# Problem requirements
When you respond, write out each entry exactly as it stands.
[[ Dataset content, beginning ]]
A KEGG organism pathway
Organism: Alteromonas mediterranea UM7 (Prokaryotes > Bacteria > other Gammaproteobacteria > Alteromonas)

## Reactions
- 4-Cresol => 4-Hydroxybenzaldehyde. 4-Cresol + 4 Oxidized azurin + H2O <=> 4-Hydroxybenzaldehyde + 4 Reduced azurin + 4 H+ (R02675, EC 1.17.9.1). Catalysed by 4-cresol dehydrogenase (hydroxylating) flavoprotein subunit: I635_13970.
- 2,4-Dimethylphenol => 4-Hydroxy-3-methylbenzaldehyde. 2,4-Dimethylphenol + 4 Oxidized azurin + H2O <=> 4-Hydroxy-3-methylbenzaldehyde + 4 Reduced azurin + 4 H+ (R11194, EC 1.17.9.1). Catalysed by 4-cresol dehydrogenase (hydroxylating) flavoprotein subunit: I635_13970.

The pathway described above: Toluene degradation - Alteromonas mediterranea UM7
KEGG pathway amai00623
Class: Metabolism > Xenobiotics biodegradation and metabolism
One subsystem of PlantCoreMetabolism v2.0.0 (sshameer/Sorghum), a genome-scale metabolic model of an organism or community that the file does not name: 6 reactions.

- RIBULOSE-5P ⇌ XYLULOSE-5-PHOSPHATE in the cytoplasm. RIBULP3EPIM-RXN:ribulose phosphate 3-epimerase (EC 5.1.3.1), no gene assigned.
- Glyceraldehyde3-phosphate + D-SEDOHEPTULOSE-7-P ⇌ RIBOSE_5P + XYLULOSE-5-PHOSPHATE in the plastid. 1TRANSKETO-RXN:Transketolase (EC 2.2.1.1), no gene assigned.
- RIBOSE_5P ⇌ RIBULOSE-5P in the plastid. RIB5PISOM-RXN:Ribose 5-phosphate epimerase (EC 5.3.1.6), no gene assigned.
- RIBULOSE-5P ⇌ XYLULOSE-5-PHOSPHATE in the plastid. RIBULP3EPIM-RXN:ribulose phosphate 3-epimerase (EC 5.1.3.1), no gene assigned.
- ERYTHROSE-4P + XYLULOSE-5-PHOSPHATE ⇌ FRUCTOSE-6P + Glyceraldehyde3-phosphate in the plastid. 2TRANSKETO-RXN:Transketolase (EC 2.2.1.1), no gene assigned.
- Glyceraldehyde3-phosphate + D-SEDOHEPTULOSE-7-P ⇌ ERYTHROSE-4P + FRUCTOSE-6P in the plastid. TRANSALDOL-RXN:Transaldolase (EC 2.2.1.2), no gene assigned.

Subsystem: pentosephosphatepathway(non-oxidativebranch)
[[ Dataset content, end ]]
# Written response
A KEGG organism pathway
Organism: Alteromonas mediterranea UM7 (Prokaryotes > Bacteria > other Gammaproteobacteria > Alteromonas)

## Reactions
- 4-Cresol => 4-Hydroxybenzaldehyde. 4-Cresol + 4 Oxidized azurin + H2O <=> 4-Hydroxybenzaldehyde + 4 Reduced azurin + 4 H+ (R02675, EC 1.17.9.1). Catalysed by 4-cresol dehydrogenase (hydroxylating) flavoprotein subunit: I635_13970.
- 2,4-Dimethylphenol => 4-Hydroxy-3-methylbenzaldehyde. 2,4-Dimethylphenol + 4 Oxidized azurin + H2O <=> 4-Hydroxy-3-methylbenzaldehyde + 4 Reduced azurin + 4 H+ (R11194, EC 1.17.9.1). Catalysed by 4-cresol dehydrogenase (hydroxylating) flavoprotein subunit: I635_13970.

The pathway described above: Toluene degradation - Alteromonas mediterranea UM7
KEGG pathway amai00623
Class: Metabolism > Xenobiotics biodegradation and metabolism
One subsystem of PlantCoreMetabolism v2.0.0 (sshameer/Sorghum), a genome-scale metabolic model of an organism or community that the file does not name: 6 reactions.

- RIBULOSE-5P ⇌ XYLULOSE-5-PHOSPHATE in the cytoplasm. RIBULP3EPIM-RXN:ribulose phosphate 3-epimerase (EC 5.1.3.1), no gene assigned.
- Glyceraldehyde3-phosphate + D-SEDOHEPTULOSE-7-P ⇌ RIBOSE_5P + XYLULOSE-5-PHOSPHATE in the plastid. 1TRANSKETO-RXN:Transketolase (EC 2.2.1.1), no gene assigned.
- RIBOSE_5P ⇌ RIBULOSE-5P in the plastid. RIB5PISOM-RXN:Ribose 5-phosphate epimerase (EC 5.3.1.6), no gene assigned.
- RIBULOSE-5P ⇌ XYLULOSE-5-PHOSPHATE in the plastid. RIBULP3EPIM-RXN:ribulose phosphate 3-epimerase (EC 5.1.3.1), no gene assigned.
- ERYTHROSE-4P + XYLULOSE-5-PHOSPHATE ⇌ FRUCTOSE-6P + Glyceraldehyde3-phosphate in the plastid. 2TRANSKETO-RXN:Transketolase (EC 2.2.1.1), no gene assigned.
- Glyceraldehyde3-phosphate + D-SEDOHEPTULOSE-7-P ⇌ ERYTHROSE-4P + FRUCTOSE-6P in the plastid. TRANSALDOL-RXN:Transaldolase (EC 2.2.1.2), no gene assigned.

Subsystem: pentosephosphatepathway(non-oxidativebranch)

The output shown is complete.